How to complete this task
Return each entry precisely as it appears below.

Data extracts
HSCB, TGFB2, TLX3, SERPINF1, MT-CO2, KIT, DVL3, EXPH5, FBXL4, FBXO28, BDNF, F13A1, CBFB, DNAH17, FEZF1, CA5A, EBP, EIF2B2, DNM1, IL18BP, DNMT1, TBC1D8B, UGDH, GALNT3, FLCN,
HOXA13, NOVA2, ETV4, CATSPER1, TBL1Y, SAMHD1, ALPK3, KIAA0825, HBG1, ASPA, FOLR1, UBA1, PDHA1, ACSF3, MASP1, XIAP, INPP5K, GHRH, FANCF, LDLR, IL2RB, DNAI2, IL12B, TRAIP, CLTC,
CILP, POF1B, ADGRG6, LCP2, SLC4A1, GRM6, SLC9A3, CYBC1, DVL1, TARS1, ROBO2, CRYBA4, SLC17A5, UGP2, OTULIN, SNRNP200, ETNK1, GRIK2, KCNK9, AC007325.2, DSTYK, COX6A2, UQCRQ, GALC, SCNN1A,
IL6ST, STRA6, TMEM94, PRCD, OCRL, EDC3, HPSE2, ISCU, SOX10, AGBL1, CEP41, EFL1, KRIT1, C2, GPC4, COX7B, TACR3, HMOX1, CD36, SOS1, KISS1, EPOR, CCNE1, KIRREL3, TRPV4,
MICOS13, PNPLA8, GALK1, DYSF, UROD, FLVCR1, SYNE1, BACH2, MAGEL2, KCNU1, MAML2, PRNP, LAT, SYCP3, NF1, SMG8, WT1, JAK1, CASQ1, ITGB4, LCAT, GPRASP2, FGFR2, CSNK1D, TENT5A,
NKX3-1, ATXN10, DHDDS, BPTF, SLC5A2, ARL13B, MRPS16, RPS15A, SLC7A14, DDR2, FAM161A, CCL5, ADCY3, MANBA, FZD6, BTD, RORA, LFNG, SLC9A1, CRP, IRAK2, CXCR4, RPL35A, MRAP2, FREM2,
GGCX, PDP1, LRMDA, ATP2B3, MN1, COX6B1, RYR1, NUP133, NR5A1, NF2, SUMO4, MTRFR, SKIC2, SPTBN2, KEAP1, KRT9, CLN6, KIAA0319, GLMN, MECP2, KANK2, AHI1, DNMT3B, MYOF, GCH1,
EMG1, ELP2, LAT2, LITAF, AFG3L2, CCDC174, ALX4, KIF14, CLEC16A, ALPL, CLPB, ZNF711, DNAAF2, TMEM126B, COASY, TSR2, FHL1, GFAP, SIK3, XRCC3, IL21R, KY, TCTN1, FRMPD4, HYCC1,
PADI3, VWA3B, SMO, GHR, COG4, RPL26, MAF, RILPL1, SALL2, CIT, CACNG2, ZEB1, IL1A, BAZ1B, KIF7, CEP290, MAP3K1, ATPAF2, IRF2BP2, TKT, CXCL10, PRIM1, RS1, F12, CHUK,
ACSL4, RRP7A, LPIN2, CEP55, HNMT, MT-ND4, IRF8, DPM2, IFT52, CWF19L1, SMARCE1, RHOBTB2, EXOSC3, SLC40A1, TNFRSF13B, ATN1, KRT13, SALL1, RFC2, ARAF, TLCD3B, MASP2, CEP250, KMT2E, TECPR2,
PCDH15, MID1, MOV10L1, CD3G, RTN2, COMP, IRAK3, BFSP1, DDX3Y, PSMC3IP, TTC12, DES, ELMO2, DOK7, ADPRS, GAN, FOXO1, CHD3, CNGB3, MTHFS, IGF2, LAMA4, PRKAR1A, RIPK4, PTPN23,
TPRKB, PHEX, DYNC2LI1, TOE1, TRAK1, GRIN2B, SI, CD55, AQP2, OSMR, IVD, GNRH1, PRKCD, NAA15, AR, LRIT3, POMP, EIF2B1, HEXA, SPTLC1, NEFH, COG8, DNAH8, MT-CO1, EXOSC8,
NDP, AICDA, ECM1, LHX4, GZF1, EPX, ORC6, ZFYVE26, PPP1R12A, SLC25A4, PPP2R1A, NDUFV2, BCHE, KLHL10, HYDIN, XRCC2, GJA8, AMBN, TMEM165, TAL2, CD79A, MSH4, ACADS, FKBP10, KCNN3,
PDSS1, HAL, ARHGEF1, CACNB4, H3-3A, POFUT1, ARL6IP1, PCBD1, SLC4A4, MECR, RNASEH2B, TNNI3K, COL3A1, STAC3, STING1, AP3B2, ACTL9, ACTG2, OFD1, PAFAH1B1, ERF, NDRG1, EREG, RECQL4, JAK2,
PPIB, RIN2, C3, EIF2B4, NDUFC2, CCNE2, WDR11, TTBK2, CYP26C1, NHP2, KNL1, MMP14, CORO1A, CCND1, UGT1A1, MSH2, AP3D1, BCL6, IFT54, CNKSR2, FLG2, SCN3B, FRMD4A, BBS1, CCND2,
BAAT, SLC5A1, ARL6, MIPEP, C1QA, IDH3B, CTSA, PPCS, USP7, KYNU, POC1A, HPDL, LIPA, AARS1, KIF1C, UPF3B, OPHN1, STAG2, SP110, PACS2, BARD1, MYOD1, SEC61A1, FLT3, DNAH10,
TBX5, MSN, CRTC1, RPL18, ROBO3, TYK2, RAD51, PRPF6, MERTK, COX6A1, SIAH1, ACAT1, CSTA, SDHAF1, LMO2, CCDC22, TGFBR2, UMPS, TMEM106B, FAM20A, PTPN22, DPYD, TGFBR1, SLC6A9, NDUFS7,
NPHS2, MYH6, GSS, IMPDH1, ERGIC1, SLC25A1, NPHP3, VWF, SEPTIN9, CRPPA, AXIN1, NDUFB11, PPP1CB, NSMF, SAMD12, COA8, WNT1, GSN, HIF1A, FKBP5, GRHL2, GCNA, F8, PSAT1, UROS,
PIDD1, PEPD, PRPF31, UNG, POU3F4, INPPL1, STRADA, GPT2, CSNK2A1, CILK1, DPY19L2, KRT1, CRYGC, CLP1, RPS29, CYP7B1, SLC3A1, HIVEP2, MMACHC, MTHFR, IL17RA, AEBP1, SYN1, PLCB1, RAB3GAP2,
CFHR1, MAPKAPK3, SCUBE3, ATP1A1, ITGA6, CACNA1B, GBF1, ALDH5A1, PEX1, MOCS1, EP300, HIKESHI, CTH, TBX3, NR1H4, TOR1A, TGM1, ANO3, TAPBP, PGAP3, KCNJ10, CXCL9, ACE, MS4A1, BBS9,
KAT6A, PNPT1, PPP2R3C, BHLHA9, COQ5, ZMIZ1, MC3R, TUBB, L2HGDH, FGFR1, NCSTN, GOT2, PEX5, LOXHD1, RBM8A, COX15, NR3C2, CA12, MSTN, NDN, FLT4, CSRP3, DUOX2, POPDC3, RCC1L,
SSX1, DST, KIF23, CXCR2, FGFR3, SERAC1, CYP1B1, VPS41, LMNB1, NKAP, GNAI3, MRPS2, SCN2B, INS, SIX6, TUBB8, KALRN, KRT74, ARL3, FANCA, AMH, NDUFA2, MT-ND2, ANGPTL3, MMAA,
CLEC7A, COPB2, HGF, RPIA, SOBP, NFIA, TWIST2, PLAGL1, BANK1, AKR1C4, DNAH11, ATP1A2, VAMP2, C1QTNF5, TNFRSF4, PEX2, TWNK, HADHB, ABCA1, CEP135, CD244, CYP2C19, TCN2, KRT14, MYH7,
MYO15A, MARVELD2, BPNT2, CHRNA1, KISS1R, HLA-A, NEK8, FBXL3, SELENON, ALDH2, RUNX1, IGSF1, NDUFA13, TMEM132E, KLHL24, CEBPA, SAR1B, CAMK2G, SYNE2, VPS16, YARS1, TTLL5, NTHL1, MYO18B, FH,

Answer to this task
HSCB, TGFB2, TLX3, SERPINF1, MT-CO2, KIT, DVL3, EXPH5, FBXL4, FBXO28, BDNF, F13A1, CBFB, DNAH17, FEZF1, CA5A, EBP, EIF2B2, DNM1, IL18BP, DNMT1, TBC1D8B, UGDH, GALNT3, FLCN,
HOXA13, NOVA2, ETV4, CATSPER1, TBL1Y, SAMHD1, ALPK3, KIAA0825, HBG1, ASPA, FOLR1, UBA1, PDHA1, ACSF3, MASP1, XIAP, INPP5K, GHRH, FANCF, LDLR, IL2RB, DNAI2, IL12B, TRAIP, CLTC,
CILP, POF1B, ADGRG6, LCP2, SLC4A1, GRM6, SLC9A3, CYBC1, DVL1, TARS1, ROBO2, CRYBA4, SLC17A5, UGP2, OTULIN, SNRNP200, ETNK1, GRIK2, KCNK9, AC007325.2, DSTYK, COX6A2, UQCRQ, GALC, SCNN1A,
IL6ST, STRA6, TMEM94, PRCD, OCRL, EDC3, HPSE2, ISCU, SOX10, AGBL1, CEP41, EFL1, KRIT1, C2, GPC4, COX7B, TACR3, HMOX1, CD36, SOS1, KISS1, EPOR, CCNE1, KIRREL3, TRPV4,
MICOS13, PNPLA8, GALK1, DYSF, UROD, FLVCR1, SYNE1, BACH2, MAGEL2, KCNU1, MAML2, PRNP, LAT, SYCP3, NF1, SMG8, WT1, JAK1, CASQ1, ITGB4, LCAT, GPRASP2, FGFR2, CSNK1D, TENT5A,
NKX3-1, ATXN10, DHDDS, BPTF, SLC5A2, ARL13B, MRPS16, RPS15A, SLC7A14, DDR2, FAM161A, CCL5, ADCY3, MANBA, FZD6, BTD, RORA, LFNG, SLC9A1, CRP, IRAK2, CXCR4, RPL35A, MRAP2, FREM2,
GGCX, PDP1, LRMDA, ATP2B3, MN1, COX6B1, RYR1, NUP133, NR5A1, NF2, SUMO4, MTRFR, SKIC2, SPTBN2, KEAP1, KRT9, CLN6, KIAA0319, GLMN, MECP2, KANK2, AHI1, DNMT3B, MYOF, GCH1,
EMG1, ELP2, LAT2, LITAF, AFG3L2, CCDC174, ALX4, KIF14, CLEC16A, ALPL, CLPB, ZNF711, DNAAF2, TMEM126B, COASY, TSR2, FHL1, GFAP, SIK3, XRCC3, IL21R, KY, TCTN1, FRMPD4, HYCC1,
PADI3, VWA3B, SMO, GHR, COG4, RPL26, MAF, RILPL1, SALL2, CIT, CACNG2, ZEB1, IL1A, BAZ1B, KIF7, CEP290, MAP3K1, ATPAF2, IRF2BP2, TKT, CXCL10, PRIM1, RS1, F12, CHUK,
ACSL4, RRP7A, LPIN2, CEP55, HNMT, MT-ND4, IRF8, DPM2, IFT52, CWF19L1, SMARCE1, RHOBTB2, EXOSC3, SLC40A1, TNFRSF13B, ATN1, KRT13, SALL1, RFC2, ARAF, TLCD3B, MASP2, CEP250, KMT2E, TECPR2,
PCDH15, MID1, MOV10L1, CD3G, RTN2, COMP, IRAK3, BFSP1, DDX3Y, PSMC3IP, TTC12, DES, ELMO2, DOK7, ADPRS, GAN, FOXO1, CHD3, CNGB3, MTHFS, IGF2, LAMA4, PRKAR1A, RIPK4, PTPN23,
TPRKB, PHEX, DYNC2LI1, TOE1, TRAK1, GRIN2B, SI, CD55, AQP2, OSMR, IVD, GNRH1, PRKCD, NAA15, AR, LRIT3, POMP, EIF2B1, HEXA, SPTLC1, NEFH, COG8, DNAH8, MT-CO1, EXOSC8,
NDP, AICDA, ECM1, LHX4, GZF1, EPX, ORC6, ZFYVE26, PPP1R12A, SLC25A4, PPP2R1A, NDUFV2, BCHE, KLHL10, HYDIN, XRCC2, GJA8, AMBN, TMEM165, TAL2, CD79A, MSH4, ACADS, FKBP10, KCNN3,
PDSS1, HAL, ARHGEF1, CACNB4, H3-3A, POFUT1, ARL6IP1, PCBD1, SLC4A4, MECR, RNASEH2B, TNNI3K, COL3A1, STAC3, STING1, AP3B2, ACTL9, ACTG2, OFD1, PAFAH1B1, ERF, NDRG1, EREG, RECQL4, JAK2,
PPIB, RIN2, C3, EIF2B4, NDUFC2, CCNE2, WDR11, TTBK2, CYP26C1, NHP2, KNL1, MMP14, CORO1A, CCND1, UGT1A1, MSH2, AP3D1, BCL6, IFT54, CNKSR2, FLG2, SCN3B, FRMD4A, BBS1, CCND2,
BAAT, SLC5A1, ARL6, MIPEP, C1QA, IDH3B, CTSA, PPCS, USP7, KYNU, POC1A, HPDL, LIPA, AARS1, KIF1C, UPF3B, OPHN1, STAG2, SP110, PACS2, BARD1, MYOD1, SEC61A1, FLT3, DNAH10,
TBX5, MSN, CRTC1, RPL18, ROBO3, TYK2, RAD51, PRPF6, MERTK, COX6A1, SIAH1, ACAT1, CSTA, SDHAF1, LMO2, CCDC22, TGFBR2, UMPS, TMEM106B, FAM20A, PTPN22, DPYD, TGFBR1, SLC6A9, NDUFS7,
NPHS2, MYH6, GSS, IMPDH1, ERGIC1, SLC25A1, NPHP3, VWF, SEPTIN9, CRPPA, AXIN1, NDUFB11, PPP1CB, NSMF, SAMD12, COA8, WNT1, GSN, HIF1A, FKBP5, GRHL2, GCNA, F8, PSAT1, UROS,
PIDD1, PEPD, PRPF31, UNG, POU3F4, INPPL1, STRADA, GPT2, CSNK2A1, CILK1, DPY19L2, KRT1, CRYGC, CLP1, RPS29, CYP7B1, SLC3A1, HIVEP2, MMACHC, MTHFR, IL17RA, AEBP1, SYN1, PLCB1, RAB3GAP2,
CFHR1, MAPKAPK3, SCUBE3, ATP1A1, ITGA6, CACNA1B, GBF1, ALDH5A1, PEX1, MOCS1, EP300, HIKESHI, CTH, TBX3, NR1H4, TOR1A, TGM1, ANO3, TAPBP, PGAP3, KCNJ10, CXCL9, ACE, MS4A1, BBS9,
KAT6A, PNPT1, PPP2R3C, BHLHA9, COQ5, ZMIZ1, MC3R, TUBB, L2HGDH, FGFR1, NCSTN, GOT2, PEX5, LOXHD1, RBM8A, COX15, NR3C2, CA12, MSTN, NDN, FLT4, CSRP3, DUOX2, POPDC3, RCC1L,
SSX1, DST, KIF23, CXCR2, FGFR3, SERAC1, CYP1B1, VPS41, LMNB1, NKAP, GNAI3, MRPS2, SCN2B, INS, SIX6, TUBB8, KALRN, KRT74, ARL3, FANCA, AMH, NDUFA2, MT-ND2, ANGPTL3, MMAA,
CLEC7A, COPB2, HGF, RPIA, SOBP, NFIA, TWIST2, PLAGL1, BANK1, AKR1C4, DNAH11, ATP1A2, VAMP2, C1QTNF5, TNFRSF4, PEX2, TWNK, HADHB, ABCA1, CEP135, CD244, CYP2C19, TCN2, KRT14, MYH7,
MYO15A, MARVELD2, BPNT2, CHRNA1, KISS1R, HLA-A, NEK8, FBXL3, SELENON, ALDH2, RUNX1, IGSF1, NDUFA13, TMEM132E, KLHL24, CEBPA, SAR1B, CAMK2G, SYNE2, VPS16, YARS1, TTLL5, NTHL1, MYO18B, FH,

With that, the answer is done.